▶ _Your assignment_:
Where the records below show a line containing "Class: Genetic Information", start copying; end with the line containing "- holA (Ach5_26340): DNA", and copy it too.

· · · · · · ·

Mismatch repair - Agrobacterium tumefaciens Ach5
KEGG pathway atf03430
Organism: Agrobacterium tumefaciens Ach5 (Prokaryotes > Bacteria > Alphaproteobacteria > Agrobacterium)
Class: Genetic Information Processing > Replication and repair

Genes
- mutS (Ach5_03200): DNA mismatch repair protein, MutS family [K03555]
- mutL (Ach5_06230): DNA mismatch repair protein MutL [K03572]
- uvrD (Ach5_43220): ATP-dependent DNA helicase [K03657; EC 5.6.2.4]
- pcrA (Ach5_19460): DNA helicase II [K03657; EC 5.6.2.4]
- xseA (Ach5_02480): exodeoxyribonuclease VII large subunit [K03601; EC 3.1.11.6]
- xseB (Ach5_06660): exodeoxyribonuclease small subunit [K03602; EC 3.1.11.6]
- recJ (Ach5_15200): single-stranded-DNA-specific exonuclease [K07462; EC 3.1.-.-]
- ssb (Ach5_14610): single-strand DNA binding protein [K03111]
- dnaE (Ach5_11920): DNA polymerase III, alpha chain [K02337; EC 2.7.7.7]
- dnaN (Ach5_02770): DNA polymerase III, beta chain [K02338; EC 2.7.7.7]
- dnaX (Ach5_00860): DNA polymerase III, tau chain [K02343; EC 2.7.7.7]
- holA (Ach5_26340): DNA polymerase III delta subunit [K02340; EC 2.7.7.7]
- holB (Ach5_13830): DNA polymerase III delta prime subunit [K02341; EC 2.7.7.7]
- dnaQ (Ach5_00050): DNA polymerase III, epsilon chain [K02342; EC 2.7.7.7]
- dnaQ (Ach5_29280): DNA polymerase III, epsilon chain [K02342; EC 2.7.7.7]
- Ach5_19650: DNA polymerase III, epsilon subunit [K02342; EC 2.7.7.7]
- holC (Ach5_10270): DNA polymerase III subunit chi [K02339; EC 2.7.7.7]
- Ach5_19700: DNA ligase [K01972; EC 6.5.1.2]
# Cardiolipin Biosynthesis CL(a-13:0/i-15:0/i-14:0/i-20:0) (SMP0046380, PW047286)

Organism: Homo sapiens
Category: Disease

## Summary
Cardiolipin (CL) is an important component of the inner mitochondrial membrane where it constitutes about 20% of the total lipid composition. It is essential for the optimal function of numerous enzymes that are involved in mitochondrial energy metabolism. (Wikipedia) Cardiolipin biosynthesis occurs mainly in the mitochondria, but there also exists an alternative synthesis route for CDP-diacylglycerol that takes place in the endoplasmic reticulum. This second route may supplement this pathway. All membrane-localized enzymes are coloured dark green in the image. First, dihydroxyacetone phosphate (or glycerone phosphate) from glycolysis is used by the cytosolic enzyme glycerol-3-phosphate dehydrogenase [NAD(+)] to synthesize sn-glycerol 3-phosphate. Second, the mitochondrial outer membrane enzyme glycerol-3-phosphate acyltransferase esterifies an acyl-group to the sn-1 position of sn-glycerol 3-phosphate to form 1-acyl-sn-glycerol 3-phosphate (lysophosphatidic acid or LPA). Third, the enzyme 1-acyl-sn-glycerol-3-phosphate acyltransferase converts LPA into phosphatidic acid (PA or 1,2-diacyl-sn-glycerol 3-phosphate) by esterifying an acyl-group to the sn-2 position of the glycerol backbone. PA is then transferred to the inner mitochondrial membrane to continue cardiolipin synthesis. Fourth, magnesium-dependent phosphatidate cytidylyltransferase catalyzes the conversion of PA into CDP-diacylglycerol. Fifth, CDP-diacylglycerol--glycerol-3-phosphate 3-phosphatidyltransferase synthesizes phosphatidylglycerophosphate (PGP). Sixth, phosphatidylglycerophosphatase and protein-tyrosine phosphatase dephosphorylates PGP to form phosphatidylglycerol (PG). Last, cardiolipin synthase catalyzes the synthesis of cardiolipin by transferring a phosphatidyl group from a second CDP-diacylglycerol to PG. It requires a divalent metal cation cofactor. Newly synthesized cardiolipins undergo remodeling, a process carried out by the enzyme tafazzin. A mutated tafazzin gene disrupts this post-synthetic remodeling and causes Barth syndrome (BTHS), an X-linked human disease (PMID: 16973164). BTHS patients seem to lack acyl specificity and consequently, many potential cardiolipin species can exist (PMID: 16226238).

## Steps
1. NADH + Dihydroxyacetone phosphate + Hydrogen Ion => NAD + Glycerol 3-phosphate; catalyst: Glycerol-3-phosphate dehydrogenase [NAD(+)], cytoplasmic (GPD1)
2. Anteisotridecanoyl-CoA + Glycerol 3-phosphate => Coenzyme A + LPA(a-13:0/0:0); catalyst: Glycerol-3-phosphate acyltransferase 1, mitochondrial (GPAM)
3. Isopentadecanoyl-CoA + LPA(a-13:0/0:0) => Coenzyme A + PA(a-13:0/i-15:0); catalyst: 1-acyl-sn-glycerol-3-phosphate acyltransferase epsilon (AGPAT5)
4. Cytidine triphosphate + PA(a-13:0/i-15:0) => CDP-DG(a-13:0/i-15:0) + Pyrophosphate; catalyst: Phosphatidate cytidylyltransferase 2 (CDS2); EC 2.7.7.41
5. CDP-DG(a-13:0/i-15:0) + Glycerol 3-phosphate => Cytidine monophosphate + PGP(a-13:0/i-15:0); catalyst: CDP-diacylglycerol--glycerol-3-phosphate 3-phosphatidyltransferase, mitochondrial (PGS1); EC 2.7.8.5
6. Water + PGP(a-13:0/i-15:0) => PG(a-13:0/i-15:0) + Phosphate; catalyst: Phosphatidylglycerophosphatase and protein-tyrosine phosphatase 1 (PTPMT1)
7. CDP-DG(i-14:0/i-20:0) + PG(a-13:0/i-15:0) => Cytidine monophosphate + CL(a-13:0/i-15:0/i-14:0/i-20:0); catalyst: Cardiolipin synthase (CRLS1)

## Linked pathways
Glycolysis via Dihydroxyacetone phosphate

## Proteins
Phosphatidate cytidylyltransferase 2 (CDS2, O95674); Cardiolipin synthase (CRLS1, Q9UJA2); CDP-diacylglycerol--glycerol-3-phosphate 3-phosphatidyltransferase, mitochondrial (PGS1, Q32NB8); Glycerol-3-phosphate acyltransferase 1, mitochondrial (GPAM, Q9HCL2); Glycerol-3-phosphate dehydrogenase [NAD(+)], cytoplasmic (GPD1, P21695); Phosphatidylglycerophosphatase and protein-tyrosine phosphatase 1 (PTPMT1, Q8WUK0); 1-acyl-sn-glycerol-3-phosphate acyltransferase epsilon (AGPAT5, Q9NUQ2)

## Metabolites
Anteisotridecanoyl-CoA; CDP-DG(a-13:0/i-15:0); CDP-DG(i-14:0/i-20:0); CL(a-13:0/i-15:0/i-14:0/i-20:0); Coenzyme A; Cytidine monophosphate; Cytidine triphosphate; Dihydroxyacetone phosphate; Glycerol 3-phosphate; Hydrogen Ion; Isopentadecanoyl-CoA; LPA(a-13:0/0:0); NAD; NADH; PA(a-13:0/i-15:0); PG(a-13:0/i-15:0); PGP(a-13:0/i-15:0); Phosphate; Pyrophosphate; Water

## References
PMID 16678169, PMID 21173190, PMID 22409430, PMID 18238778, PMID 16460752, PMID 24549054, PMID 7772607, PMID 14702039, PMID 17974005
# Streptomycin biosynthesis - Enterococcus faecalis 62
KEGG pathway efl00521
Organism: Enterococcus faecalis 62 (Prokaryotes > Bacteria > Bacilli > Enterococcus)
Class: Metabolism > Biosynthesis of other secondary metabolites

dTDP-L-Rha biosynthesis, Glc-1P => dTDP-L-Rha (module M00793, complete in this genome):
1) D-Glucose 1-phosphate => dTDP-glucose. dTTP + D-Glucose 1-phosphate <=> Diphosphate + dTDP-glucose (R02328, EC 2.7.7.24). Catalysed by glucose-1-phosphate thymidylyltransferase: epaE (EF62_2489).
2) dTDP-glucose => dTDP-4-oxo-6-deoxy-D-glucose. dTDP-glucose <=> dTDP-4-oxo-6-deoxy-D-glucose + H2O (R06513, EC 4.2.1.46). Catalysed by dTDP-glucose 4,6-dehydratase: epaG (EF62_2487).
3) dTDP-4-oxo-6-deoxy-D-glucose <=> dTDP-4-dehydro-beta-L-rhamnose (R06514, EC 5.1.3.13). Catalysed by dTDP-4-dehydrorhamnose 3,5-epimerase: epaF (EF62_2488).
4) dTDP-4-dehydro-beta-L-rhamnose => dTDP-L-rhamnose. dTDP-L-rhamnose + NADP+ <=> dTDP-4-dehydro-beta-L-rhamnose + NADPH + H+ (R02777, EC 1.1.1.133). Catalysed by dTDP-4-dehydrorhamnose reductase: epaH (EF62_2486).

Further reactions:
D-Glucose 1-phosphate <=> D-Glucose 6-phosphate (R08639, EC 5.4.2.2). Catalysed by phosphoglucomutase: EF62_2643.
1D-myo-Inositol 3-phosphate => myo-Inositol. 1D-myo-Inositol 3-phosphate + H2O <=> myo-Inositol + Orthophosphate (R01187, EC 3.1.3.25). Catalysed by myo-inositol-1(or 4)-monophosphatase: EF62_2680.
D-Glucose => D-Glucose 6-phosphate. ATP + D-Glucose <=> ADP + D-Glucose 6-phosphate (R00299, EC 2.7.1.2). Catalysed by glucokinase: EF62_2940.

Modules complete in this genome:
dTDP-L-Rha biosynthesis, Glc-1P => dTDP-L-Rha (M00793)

· · · · · · ·

▶ _Exercise response_:
Class: Genetic Information Processing > Replication and repair

Genes
- mutS (Ach5_03200): DNA mismatch repair protein, MutS family [K03555]
- mutL (Ach5_06230): DNA mismatch repair protein MutL [K03572]
- uvrD (Ach5_43220): ATP-dependent DNA helicase [K03657; EC 5.6.2.4]
- pcrA (Ach5_19460): DNA helicase II [K03657; EC 5.6.2.4]
- xseA (Ach5_02480): exodeoxyribonuclease VII large subunit [K03601; EC 3.1.11.6]
- xseB (Ach5_06660): exodeoxyribonuclease small subunit [K03602; EC 3.1.11.6]
- recJ (Ach5_15200): single-stranded-DNA-specific exonuclease [K07462; EC 3.1.-.-]
- ssb (Ach5_14610): single-strand DNA binding protein [K03111]
- dnaE (Ach5_11920): DNA polymerase III, alpha chain [K02337; EC 2.7.7.7]
- dnaN (Ach5_02770): DNA polymerase III, beta chain [K02338; EC 2.7.7.7]
- dnaX (Ach5_00860): DNA polymerase III, tau chain [K02343; EC 2.7.7.7]
- holA (Ach5_26340): DNA polymerase III delta subunit [K02340; EC 2.7.7.7]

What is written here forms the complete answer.